Twilight of the dollar era. Banks buy gold to power


It sounded like a historical opportunity for Europe. In interviews, speeches and speeches, the leading employees of central banks recently repeated like a mantra that the euro can benefit from the dollar's weaknesses. If Donald Trump undermined his unpredictable policy of the global reserve currency, the common currency could make up for losses, and maybe even gain value.
However, it happened differently. As the European Central Bank (EBC) admitted yesterday in its annual report, It is not the euro that is the great winner of the dollar fall – and gold.
Record purchases of this ore made by central and unprecedented price increases have made him in second place among global reserve assets. The euro fell on the third place.
“Central banks raised gold at a record pace,” we read in the latest ECB report. Last year, financial institutions around the world bought over 1000 tons of gold for the third time in a row. This corresponds to about one fifth of the world annual production of this ore. This increase was twice as high as the average from the last decade.
The total gold reserves of central banks are currently around 36,000 tons and They are close to the historical maximum of 38 thousand. tone. They were achieved in 1965 in the Bretton Woods era.
Huge demand for gold clearly changes the structure of global foreign currency reserves. Gold currently accounts for about 20 percent. official world reserves, ahead of the euro (16 percent) as the second most important reserve currency. The American dollar remains at the forefront, but its share fell to 46 percent.

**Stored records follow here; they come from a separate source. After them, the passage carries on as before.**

A KEGG organism pathway
Organism: Asaia bogorensis (Prokaryotes > Bacteria > Alphaproteobacteria > Asaia)

Reaction sequence 1:
1) Sulfate => Adenylyl sulfate. ATP + Sulfate <=> Diphosphate + Adenylyl sulfate (R00529, EC 2.7.7.4). Catalysed by bifunctional enzyme CysN/CysC: apsK (Asbog_02141); sulfate adenylyltransferase subunit 2: Asbog_02142.
2) Adenylyl sulfate => 3'-Phosphoadenylyl sulfate. ATP + Adenylyl sulfate <=> ADP + 3'-Phosphoadenylyl sulfate (R00509, EC 2.7.1.25). Catalysed by bifunctional enzyme CysN/CysC: apsK.
3) 3'-Phosphoadenylyl sulfate => Sulfite. Thioredoxin + 3'-Phosphoadenylyl sulfate <=> Thioredoxin disulfide + Sulfite + Adenosine 3',5'-bisphosphate (R02021, EC 1.8.4.8). Catalysed by phosphoadenosine phosphosulfate reductase: cysH (Asbog_02143).
4) Sulfite => Hydrogen sulfide. Hydrogen sulfide + 3 NADP+ + 3 H2O <=> Sulfite + 3 NADPH + 3 H+ (R00858, EC 1.8.1.2). Catalysed by sulfite reductase (NADPH) hemoprotein beta-component: Asbog_01264.

Further reactions:
Hydrogen sulfide => L-Cysteine. O-Acetyl-L-serine + Hydrogen sulfide <=> L-Cysteine + Acetate (R00897, EC 2.5.1.47). Catalysed by cysteine synthase: Asbog_00228, cysK (Asbog_02497).

Name of this pathway: Sulfur cycle - Asaia bogorensis
KEGG pathway abg01320
Class: Pathway map

Sulfur is one of the six most common chemical elements CHNOPS that constitute living organisms. This map shows a biogeochemical cycle of sulfur compounds and how different microorganisms are responsible for chemical transformations under different environments including atmospheric, hydrospheric and lithospheric environments. Details of chemical reactions and responsible enzymes are shown in map00920 for Sulfur metabolism. Here chemical transformations are represented by KEGG modules, including sulfur reduction from elemental sulfur to hydrogen sulfide by sulfur-reducing bacteria and archaea, sulfide oxidation from hydrogen sulfide to elemental sulfur by sulfur-oxidizing phototrophs, sulfur oxidataion from thiosulfate to sulfate by sulfur-oxidizing chemotrophs, dissimilatory sulfate reduction by sulfate-reducing bacteria and archaea, and assimilatory sulfate reduction by both prokaryotes and eukaryotes excluding animals.

Modules complete in this genome:
Cysteine biosynthesis, serine => cysteine (M00021)
# Fatty acid metabolism - Pseudoxanthomonas sp. SE1
KEGG pathway psse01212
Organism: Pseudoxanthomonas sp. SE1 (Prokaryotes > Bacteria > other Gammaproteobacteria > Pseudoxanthomonas)
Only part of this genome's gene assignments is listed here.
Class: Pathway map

## Fatty acid biosynthesis, elongation (module M00083, complete in this genome)
(1) Acetyl-[acyl-carrier protein] + Malonyl-[acyl-carrier protein] => Acetoacetyl-[acp]. Acetyl-[acyl-carrier protein] + Malonyl-[acyl-carrier protein] <=> Acetoacetyl-[acp] + CO2 + Acyl-carrier protein (R04355, EC 2.3.1.179, 2.3.1.41). Catalysed by 3-oxoacyl-[acyl-carrier-protein] synthase I: OY559_10605, fabB (OY559_18040); 3-oxoacyl-[acyl-carrier-protein] synthase II: fabF (OY559_07310), OY559_10590.
(2) Acetoacetyl-[acp] => (3R)-3-Hydroxybutanoyl-[acyl-carrier protein]. (3R)-3-Hydroxybutanoyl-[acyl-carrier protein] + NADP+ <=> Acetoacetyl-[acp] + NADPH + H+ (R04533, EC 1.1.1.100). Catalysed by 3-oxoacyl-[acyl-carrier protein] reductase: OY559_02965, fabG (OY559_07300), OY559_09150, fabG (OY559_10595).
(3) (3R)-3-Hydroxybutanoyl-[acyl-carrier protein] => But-2-enoyl-[acyl-carrier protein]. (3R)-3-Hydroxybutanoyl-[acyl-carrier protein] <=> But-2-enoyl-[acyl-carrier protein] + H2O (R04428, EC 4.2.1.59). Catalysed by 3-hydroxyacyl-[acyl-carrier protein] dehydratase / trans-2-decenoyl-[acyl-carrier protein] isomerase: fabA (OY559_18035); 3-hydroxyacyl-[acyl-carrier-protein] dehydratase: fabZ (OY559_05570).
(4) But-2-enoyl-[acyl-carrier protein] => Butyryl-[acp]. Butyryl-[acp] + NAD+ <=> But-2-enoyl-[acyl-carrier protein] + NADH + H+ (R04429, EC 1.3.1.9). Catalysed by enoyl-[acyl-carrier protein] reductase / trans-2-enoyl-CoA reductase (NAD+): OY559_00235.
(5) Butyryl-[acp] + Malonyl-[acyl-carrier protein] => 3-Oxohexanoyl-[acp]. Butyryl-[acp] + Malonyl-[acyl-carrier protein] <=> 3-Oxohexanoyl-[acp] + CO2 + Acyl-carrier protein (R04952, EC 2.3.1.179, 2.3.1.41). Catalysed by 3-oxoacyl-[acyl-carrier-protein] synthase I: OY559_10605, fabB; 3-oxoacyl-[acyl-carrier-protein] synthase II: fabF, OY559_10590.
(6) 3-Oxohexanoyl-[acp] => (3R)-3-Hydroxyhexanoyl-[acyl-carrier protein]. (3R)-3-Hydroxyhexanoyl-[acyl-carrier protein] + NADP+ <=> 3-Oxohexanoyl-[acp] + NADPH + H+ (R04953, EC 1.1.1.100). Catalysed by 3-oxoacyl-[acyl-carrier protein] reductase: OY559_02965, fabG, OY559_09150.
(7) (3R)-3-Hydroxyhexanoyl-[acyl-carrier protein] => trans-Hex-2-enoyl-[acp]. (3R)-3-Hydroxyhexanoyl-[acyl-carrier protein] <=> trans-Hex-2-enoyl-[acp] + H2O (R04954, EC 4.2.1.59). Catalysed by 3-hydroxyacyl-[acyl-carrier protein] dehydratase / trans-2-decenoyl-[acyl-carrier protein] isomerase: fabA; 3-hydroxyacyl-[acyl-carrier-protein] dehydratase: fabZ.
(8) trans-Hex-2-enoyl-[acp] => Hexanoyl-[acp]. Hexanoyl-[acp] + NAD+ <=> trans-Hex-2-enoyl-[acp] + NADH + H+ (R04955, EC 1.3.1.9). Catalysed by enoyl-[acyl-carrier protein] reductase / trans-2-enoyl-CoA reductase (NAD+): OY559_00235.
(9) Hexanoyl-[acp] + Malonyl-[acyl-carrier protein] => 3-Oxooctanoyl-[acp]. Hexanoyl-[acp] + Malonyl-[acyl-carrier protein] <=> 3-Oxooctanoyl-[acp] + CO2 + Acyl-carrier protein (R04957, EC 2.3.1.179, 2.3.1.41). Catalysed by 3-oxoacyl-[acyl-carrier-protein] synthase I: OY559_10605, fabB; 3-oxoacyl-[acyl-carrier-protein] synthase II: fabF, OY559_10590.
(10) 3-Oxooctanoyl-[acp] => (3R)-3-Hydroxyoctanoyl-[acyl-carrier protein]. (3R)-3-Hydroxyoctanoyl-[acyl-carrier protein] + NADP+ <=> 3-Oxooctanoyl-[acp] + NADPH + H+ (R04536, EC 1.1.1.100). Catalysed by 3-oxoacyl-[acyl-carrier protein] reductase: OY559_02965, fabG, OY559_09150.
(11) (3R)-3-Hydroxyoctanoyl-[acyl-carrier protein] => trans-Oct-2-enoyl-[acp]. (3R)-3-Hydroxyoctanoyl-[acyl-carrier protein] <=> trans-Oct-2-enoyl-[acp] + H2O (R04537, EC 4.2.1.59). Catalysed by 3-hydroxyacyl-[acyl-carrier protein] dehydratase / trans-2-decenoyl-[acyl-carrier protein] isomerase: fabA; 3-hydroxyacyl-[acyl-carrier-protein] dehydratase: fabZ.
(12) trans-Oct-2-enoyl-[acp] => Octanoyl-[acp]. Octanoyl-[acp] + NAD+ <=> trans-Oct-2-enoyl-[acp] + NADH + H+ (R04958, EC 1.3.1.9). Catalysed by enoyl-[acyl-carrier protein] reductase / trans-2-enoyl-CoA reductase (NAD+): OY559_00235.
(13) Octanoyl-[acp] + Malonyl-[acyl-carrier protein] => 3-Oxodecanoyl-[acp]. Octanoyl-[acp] + Malonyl-[acyl-carrier protein] <=> 3-Oxodecanoyl-[acp] + CO2 + Acyl-carrier protein (R04960, EC 2.3.1.179, 2.3.1.41). Catalysed by 3-oxoacyl-[acyl-carrier-protein] synthase I: OY559_10605, fabB; 3-oxoacyl-[acyl-carrier-protein] synthase II: fabF, OY559_10590.
(14) 3-Oxodecanoyl-[acp] => (3R)-3-Hydroxydecanoyl-[acyl-carrier protein]. (3R)-3-Hydroxydecanoyl-[acyl-carrier protein] + NADP+ <=> 3-Oxodecanoyl-[acp] + NADPH (R04534, EC 1.1.1.100). Catalysed by 3-oxoacyl-[acyl-carrier protein] reductase: OY559_02965, fabG, OY559_09150.
(15) (3R)-3-Hydroxydecanoyl-[acyl-carrier protein] => trans-Dec-2-enoyl-[acp]. (3R)-3-Hydroxydecanoyl-[acyl-carrier protein] <=> trans-Dec-2-enoyl-[acp] + H2O (R04535, EC 4.2.1.59). Catalysed by 3-hydroxyacyl-[acyl-carrier protein] dehydratase / trans-2-decenoyl-[acyl-carrier protein] isomerase: fabA; 3-hydroxyacyl-[acyl-carrier-protein] dehydratase: fabZ.
(16) trans-Dec-2-enoyl-[acp] => Decanoyl-[acp]. Decanoyl-[acp] + NAD+ <=> trans-Dec-2-enoyl-[acp] + NADH + H+ (R04961, EC 1.3.1.9). Catalysed by enoyl-[acyl-carrier protein] reductase / trans-2-enoyl-CoA reductase (NAD+): OY559_00235.
(17) Decanoyl-[acp] + Malonyl-[acyl-carrier protein] => 3-Oxododecanoyl-[acp]. Decanoyl-[acp] + Malonyl-[acyl-carrier protein] <=> 3-Oxododecanoyl-[acp] + CO2 + Acyl-carrier protein (R04963, EC 2.3.1.179, 2.3.1.41). Catalysed by 3-oxoacyl-[acyl-carrier-protein] synthase I: OY559_10605, fabB; 3-oxoacyl-[acyl-carrier-protein] synthase II: fabF, OY559_10590.
(18) 3-Oxododecanoyl-[acp] => (3R)-3-Hydroxydodecanoyl-[acyl-carrier protein]. (3R)-3-Hydroxydodecanoyl-[acyl-carrier protein] + NADP+ <=> 3-Oxododecanoyl-[acp] + NADPH + H+ (R04964, EC 1.1.1.100). Catalysed by 3-oxoacyl-[acyl-carrier protein] reductase: OY559_02965, fabG, OY559_09150.
(19) (3R)-3-Hydroxydodecanoyl-[acyl-carrier protein] => trans-Dodec-2-enoyl-[acp]. (3R)-3-Hydroxydodecanoyl-[acyl-carrier protein] <=> trans-Dodec-2-enoyl-[acp] + H2O (R04965, EC 4.2.1.59). Catalysed by 3-hydroxyacyl-[acyl-carrier protein] dehydratase / trans-2-decenoyl-[acyl-carrier protein] isomerase: fabA; 3-hydroxyacyl-[acyl-carrier-protein] dehydratase: fabZ.
(20) trans-Dodec-2-enoyl-[acp] => Dodecanoyl-[acyl-carrier protein]. Dodecanoyl-[acyl-carrier protein] + NAD+ <=> trans-Dodec-2-enoyl-[acp] + NADH + H+ (R04724, EC 1.3.1.9). Catalysed by enoyl-[acyl-carrier protein] reductase / trans-2-enoyl-CoA reductase (NAD+): OY559_00235.
(21) Dodecanoyl-[acyl-carrier protein] + Malonyl-[acyl-carrier protein] => 3-Oxotetradecanoyl-[acp]. Dodecanoyl-[acyl-carrier protein] + Malonyl-[acyl-carrier protein] <=> 3-Oxotetradecanoyl-[acp] + CO2 + Acyl-carrier protein (R04726, EC 2.3.1.179, 2.3.1.41). Catalysed by 3-oxoacyl-[acyl-carrier-protein] synthase I: OY559_10605, fabB; 3-oxoacyl-[acyl-carrier-protein] synthase II: fabF, OY559_10590.
(22) 3-Oxotetradecanoyl-[acp] => (3R)-3-Hydroxytetradecanoyl-[acyl-carrier protein]. (3R)-3-Hydroxytetradecanoyl-[acyl-carrier protein] + NADP+ <=> 3-Oxotetradecanoyl-[acp] + NADPH + H+ (R04566, EC 1.1.1.100). Catalysed by 3-oxoacyl-[acyl-carrier protein] reductase: OY559_02965, fabG, OY559_09150.
(23) (3R)-3-Hydroxytetradecanoyl-[acyl-carrier protein] => trans-Tetradec-2-enoyl-[acp]. (3R)-3-Hydroxytetradecanoyl-[acyl-carrier protein] <=> trans-Tetradec-2-enoyl-[acp] + H2O (R04568, EC 4.2.1.59). Catalysed by 3-hydroxyacyl-[acyl-carrier protein] dehydratase / trans-2-decenoyl-[acyl-carrier protein] isomerase: fabA; 3-hydroxyacyl-[acyl-carrier-protein] dehydratase: fabZ.
(24) trans-Tetradec-2-enoyl-[acp] => Tetradecanoyl-[acp]. Tetradecanoyl-[acp] + NAD+ <=> trans-Tetradec-2-enoyl-[acp] + NADH + H+ (R04966, EC 1.3.1.9). Catalysed by enoyl-[acyl-carrier protein] reductase / trans-2-enoyl-CoA reductase (NAD+): OY559_00235.
(25) Tetradecanoyl-[acp] + Malonyl-[acyl-carrier protein] => 3-Oxohexadecanoyl-[acp]. Tetradecanoyl-[acp] + Malonyl-[acyl-carrier protein] <=> 3-Oxohexadecanoyl-[acp] + CO2 + Acyl-carrier protein (R04968, EC 2.3.1.179, 2.3.1.41). Catalysed by 3-oxoacyl-[acyl-carrier-protein] synthase I: OY559_10605, fabB; 3-oxoacyl-[acyl-carrier-protein] synthase II: fabF, OY559_10590.
(26) 3-Oxohexadecanoyl-[acp] => (3R)-3-Hydroxypalmitoyl-[acyl-carrier protein]. (3R)-3-Hydroxypalmitoyl-[acyl-carrier protein] + NADP+ <=> 3-Oxohexadecanoyl-[acp] + NADPH + H+ (R04543, EC 1.1.1.100). Catalysed by 3-oxoacyl-[acyl-carrier protein] reductase: OY559_02965, fabG, OY559_09150.
(27) (3R)-3-Hydroxypalmitoyl-[acyl-carrier protein] => trans-Hexadec-2-enoyl-[acp]. (3R)-3-Hydroxypalmitoyl-[acyl-carrier protein] <=> trans-Hexadec-2-enoyl-[acp] + H2O (R04544, EC 4.2.1.59). Catalysed by 3-hydroxyacyl-[acyl-carrier protein] dehydratase / trans-2-decenoyl-[acyl-carrier protein] isomerase: fabA; 3-hydroxyacyl-[acyl-carrier-protein] dehydratase: fabZ.
(28) trans-Hexadec-2-enoyl-[acp] => Hexadecanoyl-[acp]. Hexadecanoyl-[acp] + NAD+ <=> trans-Hexadec-2-enoyl-[acp] + NADH + H+ (R04969, EC 1.3.1.9). Catalysed by enoyl-[acyl-carrier protein] reductase / trans-2-enoyl-CoA reductase (NAD+): OY559_00235.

Many experts consider current changes as signs of gradual departure from the American dollar. On the currency markets, the dollar is under more pressure – the dollar index, which measures the value of the American currency in relation to the currencies of the most important trading partners, fell to the lowest level from 2022.
At the same time, the euro is significantly gained in value – it increased to over $ 1.16. (PLN 4.3), i.e. the highest level from 2021. Capital flows of international central banks show that this increase is not an expression of a special euro force, but rather a reflection of the dollar weakness. The common European currency uses almost automatically on the departure from the dollar.

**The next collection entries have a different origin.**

beta-Oxidation (module M00087, complete in this genome):
1. Palmitoyl-CoA => trans-Hexadec-2-enoyl-CoA. Palmitoyl-CoA + FAD <=> trans-Hexadec-2-enoyl-CoA + FADH2 (R01279, EC 1.3.3.6, 1.3.8.7, 1.3.8.8). Catalysed by acyl-CoA oxidase: MSMEI_4364; acyl-CoA dehydrogenase: MSMEI_0098, MSMEI_0516, MSMEI_0650, MSMEI_2025, fadE23 (MSMEI_2035), MSMEI_2804, MSMEI_3313, MSMEI_3977, MSMEI_4702, MSMEI_4708, MSMEI_4712, fadE13 (MSMEI_5339); long-chain-acyl-CoA dehydrogenase: MSMEI_5062.
2. trans-Hexadec-2-enoyl-CoA <=> (S)-3-Hydroxyhexadecanoyl-CoA. (S)-3-Hydroxyhexadecanoyl-CoA <=> trans-Hexadec-2-enoyl-CoA + H2O (R04738, EC 4.2.1.17). Catalysed by enoyl-CoA hydratase: echA17 (MSMEI_1018), echA17 (MSMEI_2269), echA12 (MSMEI_3058), MSMEI_4592, echA8 (MSMEI_5138); 3-hydroxyacyl-CoA dehydrogenase / enoyl-CoA hydratase / 3-hydroxybutyryl-CoA epimerase: fadB (MSMEI_5568).
3. (S)-3-Hydroxyhexadecanoyl-CoA <=> 3-Oxopalmitoyl-CoA. (S)-3-Hydroxyhexadecanoyl-CoA + NAD+ <=> 3-Oxopalmitoyl-CoA + NADH + H+ (R04737, EC 1.1.1.35). Catalysed by 3-hydroxyacyl-CoA dehydrogenase / enoyl-CoA hydratase / 3-hydroxybutyryl-CoA epimerase: fadB.
4. 3-Oxopalmitoyl-CoA <=> Tetradecanoyl-CoA + Acetyl-CoA. Tetradecanoyl-CoA + Acetyl-CoA <=> CoA + 3-Oxopalmitoyl-CoA (R03991, EC 2.3.1.16). Catalysed by acetyl-CoA acyltransferase: fadA6 (MSMEI_2937), MSMEI_4709, MSMEI_5064, fadA5 (MSMEI_5835), fadA6 (MSMEI_5848).
5. Tetradecanoyl-CoA => trans-Tetradec-2-enoyl-CoA. Tetradecanoyl-CoA + FAD <=> trans-Tetradec-2-enoyl-CoA + FADH2 (R03990, EC 1.3.3.6, 1.3.8.7, 1.3.8.8). Catalysed by acyl-CoA oxidase: MSMEI_4364; acyl-CoA dehydrogenase: MSMEI_0098, MSMEI_0516, MSMEI_0650, MSMEI_2025, fadE23, MSMEI_2804, MSMEI_3313, MSMEI_3977, MSMEI_4702, MSMEI_4708, MSMEI_4712, fadE13; long-chain-acyl-CoA dehydrogenase: MSMEI_5062.
6. trans-Tetradec-2-enoyl-CoA <=> (S)-3-Hydroxytetradecanoyl-CoA. (S)-3-Hydroxytetradecanoyl-CoA <=> trans-Tetradec-2-enoyl-CoA + H2O (R04740, EC 4.2.1.17). Catalysed by enoyl-CoA hydratase: echA17, echA12, MSMEI_4592, echA8; 3-hydroxyacyl-CoA dehydrogenase / enoyl-CoA hydratase / 3-hydroxybutyryl-CoA epimerase: fadB.
7. (S)-3-Hydroxytetradecanoyl-CoA <=> 3-Oxotetradecanoyl-CoA. (S)-3-Hydroxytetradecanoyl-CoA + NAD+ <=> 3-Oxotetradecanoyl-CoA + NADH (R04739, EC 1.1.1.35). Catalysed by 3-hydroxyacyl-CoA dehydrogenase / enoyl-CoA hydratase / 3-hydroxybutyryl-CoA epimerase: fadB.
8. 3-Oxotetradecanoyl-CoA <=> Lauroyl-CoA + Acetyl-CoA. Lauroyl-CoA + Acetyl-CoA <=> CoA + 3-Oxotetradecanoyl-CoA (R03858, EC 2.3.1.16). Catalysed by acetyl-CoA acyltransferase: fadA6, MSMEI_4709, MSMEI_5064, fadA5.
9. Lauroyl-CoA => 2-trans-Dodecenoyl-CoA. Lauroyl-CoA + FAD <=> 2-trans-Dodecenoyl-CoA + FADH2 (R03857, EC 1.3.3.6, 1.3.8.7, 1.3.8.8). Catalysed by acyl-CoA oxidase: MSMEI_4364; acyl-CoA dehydrogenase: MSMEI_0098, MSMEI_0516, MSMEI_0650, MSMEI_2025, fadE23, MSMEI_2804, MSMEI_3313, MSMEI_3977, MSMEI_4702, MSMEI_4708, MSMEI_4712, fadE13; long-chain-acyl-CoA dehydrogenase: MSMEI_5062.
10. 2-trans-Dodecenoyl-CoA <=> (S)-3-Hydroxydodecanoyl-CoA. (S)-3-Hydroxydodecanoyl-CoA <=> 2-trans-Dodecenoyl-CoA + H2O (R04170, EC 4.2.1.17). Catalysed by enoyl-CoA hydratase: echA17, echA12, MSMEI_4592, echA8; 3-hydroxyacyl-CoA dehydrogenase / enoyl-CoA hydratase / 3-hydroxybutyryl-CoA epimerase: fadB.
11. (S)-3-Hydroxydodecanoyl-CoA <=> 3-Oxododecanoyl-CoA. (S)-3-Hydroxydodecanoyl-CoA + NAD+ <=> 3-Oxododecanoyl-CoA + NADH + H+ (R04741, EC 1.1.1.35). Catalysed by 3-hydroxyacyl-CoA dehydrogenase / enoyl-CoA hydratase / 3-hydroxybutyryl-CoA epimerase: fadB.
12. 3-Oxododecanoyl-CoA <=> Decanoyl-CoA + Acetyl-CoA. Decanoyl-CoA + Acetyl-CoA <=> CoA + 3-Oxododecanoyl-CoA (R04742, EC 2.3.1.16). Catalysed by acetyl-CoA acyltransferase: fadA6, MSMEI_4709, MSMEI_5064, fadA5.
13. Decanoyl-CoA => trans-Dec-2-enoyl-CoA. Decanoyl-CoA + FAD <=> trans-Dec-2-enoyl-CoA + FADH2 (R04754, EC 1.3.3.6, 1.3.8.7, 1.3.8.8). Catalysed by acyl-CoA oxidase: MSMEI_4364; acyl-CoA dehydrogenase: MSMEI_0098, MSMEI_0516, MSMEI_0650, MSMEI_2025, fadE23, MSMEI_2804, MSMEI_3313, MSMEI_3977, MSMEI_4702, MSMEI_4708, MSMEI_4712, fadE13; long-chain-acyl-CoA dehydrogenase: MSMEI_5062.
14. trans-Dec-2-enoyl-CoA <=> (S)-Hydroxydecanoyl-CoA. (S)-Hydroxydecanoyl-CoA <=> trans-Dec-2-enoyl-CoA + H2O (R04744, EC 4.2.1.17). Catalysed by enoyl-CoA hydratase: echA17, echA12, MSMEI_4592, echA8; 3-hydroxyacyl-CoA dehydrogenase / enoyl-CoA hydratase / 3-hydroxybutyryl-CoA epimerase: fadB.
15. (S)-Hydroxydecanoyl-CoA <=> 3-Oxodecanoyl-CoA. Reaction R04743. No gene of this genome is placed on this step.
16. 3-Oxodecanoyl-CoA <=> Octanoyl-CoA + Acetyl-CoA. Octanoyl-CoA + Acetyl-CoA <=> CoA + 3-Oxodecanoyl-CoA (R03778, EC 2.3.1.16). Catalysed by acetyl-CoA acyltransferase: fadA6, MSMEI_4709, MSMEI_5064, fadA5.
17. Octanoyl-CoA => trans-Oct-2-enoyl-CoA. Octanoyl-CoA + FAD <=> trans-Oct-2-enoyl-CoA + FADH2 (R03777, EC 1.3.3.6, 1.3.8.7, 1.3.8.8). Catalysed by acyl-CoA oxidase: MSMEI_4364; acyl-CoA dehydrogenase: MSMEI_0098, MSMEI_0516, MSMEI_0650, MSMEI_2025, fadE23, MSMEI_2804, MSMEI_3313, MSMEI_3977, MSMEI_4702, MSMEI_4708, MSMEI_4712, fadE13; long-chain-acyl-CoA dehydrogenase: MSMEI_5062.
18. trans-Oct-2-enoyl-CoA <=> (S)-3-Hydroxyoctanoyl-CoA. (S)-3-Hydroxyoctanoyl-CoA <=> trans-Oct-2-enoyl-CoA + H2O (R04746, EC 4.2.1.17). Catalysed by enoyl-CoA hydratase: echA17, echA12, MSMEI_4592, echA8; 3-hydroxyacyl-CoA dehydrogenase / enoyl-CoA hydratase / 3-hydroxybutyryl-CoA epimerase: fadB.
19. (S)-3-Hydroxyoctanoyl-CoA <=> 3-Oxooctanoyl-CoA. (S)-3-Hydroxyoctanoyl-CoA + NAD+ <=> 3-Oxooctanoyl-CoA + NADH + H+ (R04745, EC 1.1.1.35). Catalysed by 3-hydroxyacyl-CoA dehydrogenase / enoyl-CoA hydratase / 3-hydroxybutyryl-CoA epimerase: fadB.
20. 3-Oxooctanoyl-CoA <=> Hexanoyl-CoA + Acetyl-CoA. Hexanoyl-CoA + Acetyl-CoA <=> CoA + 3-Oxooctanoyl-CoA (R04747, EC 2.3.1.16). Catalysed by acetyl-CoA acyltransferase: fadA6, MSMEI_4709, MSMEI_5064, fadA5.
21. Hexanoyl-CoA => trans-Hex-2-enoyl-CoA. Hexanoyl-CoA + FAD <=> trans-Hex-2-enoyl-CoA + FADH2 (R04751, EC 1.3.3.6, 1.3.8.7, 1.3.8.8). Catalysed by acyl-CoA oxidase: MSMEI_4364; acyl-CoA dehydrogenase: MSMEI_0098, MSMEI_0516, MSMEI_0650, MSMEI_2025, fadE23, MSMEI_2804, MSMEI_3313, MSMEI_3977, MSMEI_4702, MSMEI_4708, MSMEI_4712, fadE13; long-chain-acyl-CoA dehydrogenase: MSMEI_5062.
22. trans-Hex-2-enoyl-CoA <=> (S)-Hydroxyhexanoyl-CoA. (S)-Hydroxyhexanoyl-CoA <=> trans-Hex-2-enoyl-CoA + H2O (R04749, EC 4.2.1.17). Catalysed by enoyl-CoA hydratase: echA17, echA12, MSMEI_4592, echA8; 3-hydroxyacyl-CoA dehydrogenase / enoyl-CoA hydratase / 3-hydroxybutyryl-CoA epimerase: fadB.
23. (S)-Hydroxyhexanoyl-CoA <=> 3-Oxohexanoyl-CoA. (S)-Hydroxyhexanoyl-CoA + NAD+ <=> 3-Oxohexanoyl-CoA + NADH + H+ (R04748, EC 1.1.1.35). Catalysed by 3-hydroxyacyl-CoA dehydrogenase / enoyl-CoA hydratase / 3-hydroxybutyryl-CoA epimerase: fadB.
24. 3-Oxohexanoyl-CoA <=> Butanoyl-CoA + Acetyl-CoA. Acetyl-CoA + Butanoyl-CoA <=> CoA + 3-Oxohexanoyl-CoA (R01177, EC 2.3.1.16, 2.3.1.9). Catalysed by acetyl-CoA C-acetyltransferase: fadA2 (MSMEI_0366), MSMEI_1856, MSMEI_2155, MSMEI_2171, MSMEI_2182, MSMEI_3524, MSMEI_4793, fadA3 (MSMEI_5134), MSMEI_5369, MSMEI_5458, MSMEI_5569, ltp3 (MSMEI_5763); acetyl-CoA acyltransferase: fadA6, MSMEI_4709, MSMEI_5064, fadA5.
25. Butanoyl-CoA <=> Crotonoyl-CoA. Butanoyl-CoA + FAD <=> FADH2 + Crotonoyl-CoA (R01175, EC 1.3.3.6, 1.3.8.7). Catalysed by acyl-CoA oxidase: MSMEI_4364; acyl-CoA dehydrogenase: MSMEI_0098, MSMEI_0516, MSMEI_0650, MSMEI_2025, fadE23, MSMEI_2804, MSMEI_3313, MSMEI_3977, MSMEI_4702, MSMEI_4708, MSMEI_4712, fadE13.
26. Crotonoyl-CoA <=> (S)-3-Hydroxybutanoyl-CoA. (S)-3-Hydroxybutanoyl-CoA <=> Crotonoyl-CoA + H2O (R03026, EC 4.2.1.17). Catalysed by enoyl-CoA hydratase: echA17, echA12, MSMEI_4592, echA8; 3-hydroxyacyl-CoA dehydrogenase / enoyl-CoA hydratase / 3-hydroxybutyryl-CoA epimerase: fadB.
27. (S)-3-Hydroxybutanoyl-CoA <=> Acetoacetyl-CoA. (S)-3-Hydroxybutanoyl-CoA + NAD+ <=> Acetoacetyl-CoA + NADH + H+ (R01975, EC 1.1.1.35). Catalysed by 3-hydroxyacyl-CoA dehydrogenase / enoyl-CoA hydratase / 3-hydroxybutyryl-CoA epimerase: fadB.
28. Acetoacetyl-CoA <=> Acetyl-CoA. 2 Acetyl-CoA <=> CoA + Acetoacetyl-CoA (R00238, EC 2.3.1.16, 2.3.1.9). Catalysed by acetyl-CoA C-acetyltransferase: fadA2, MSMEI_1856, MSMEI_2155, MSMEI_2171, MSMEI_2182, MSMEI_3524, MSMEI_4793, fadA3, MSMEI_5369, MSMEI_5458, MSMEI_5569, ltp3; acetyl-CoA acyltransferase: fadA6, MSMEI_4709, MSMEI_5064, fadA5.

China, Türkiye and India's greatest buyers
Statistics show that especially central banks of countries that want to become more independent from the west, reduced their dollars resources and bought gold massively. This can be seen especially in the case of China, Turkey and India. According to the EBC study, this trend is primarily due to economic and geopolitical security strategies.
It is also reflected in another indicator: China significantly reduced their resources of American treasury bonds. At the peak – in 2013 – the People's Republic of China owned American debt papers worth $ 1.32 trillion. (PLN 4.9 trill). Since then, these resources have been gradually reduced and currently only about $ 765 billion. (PLN 2.8 trillion). At the same time, Beijing significantly increased his gold reserves – from around $ 42 billion. (PLN 155.8 billion) in 2013 to approx. $ 250 billion (PLN 927 billion) Currently.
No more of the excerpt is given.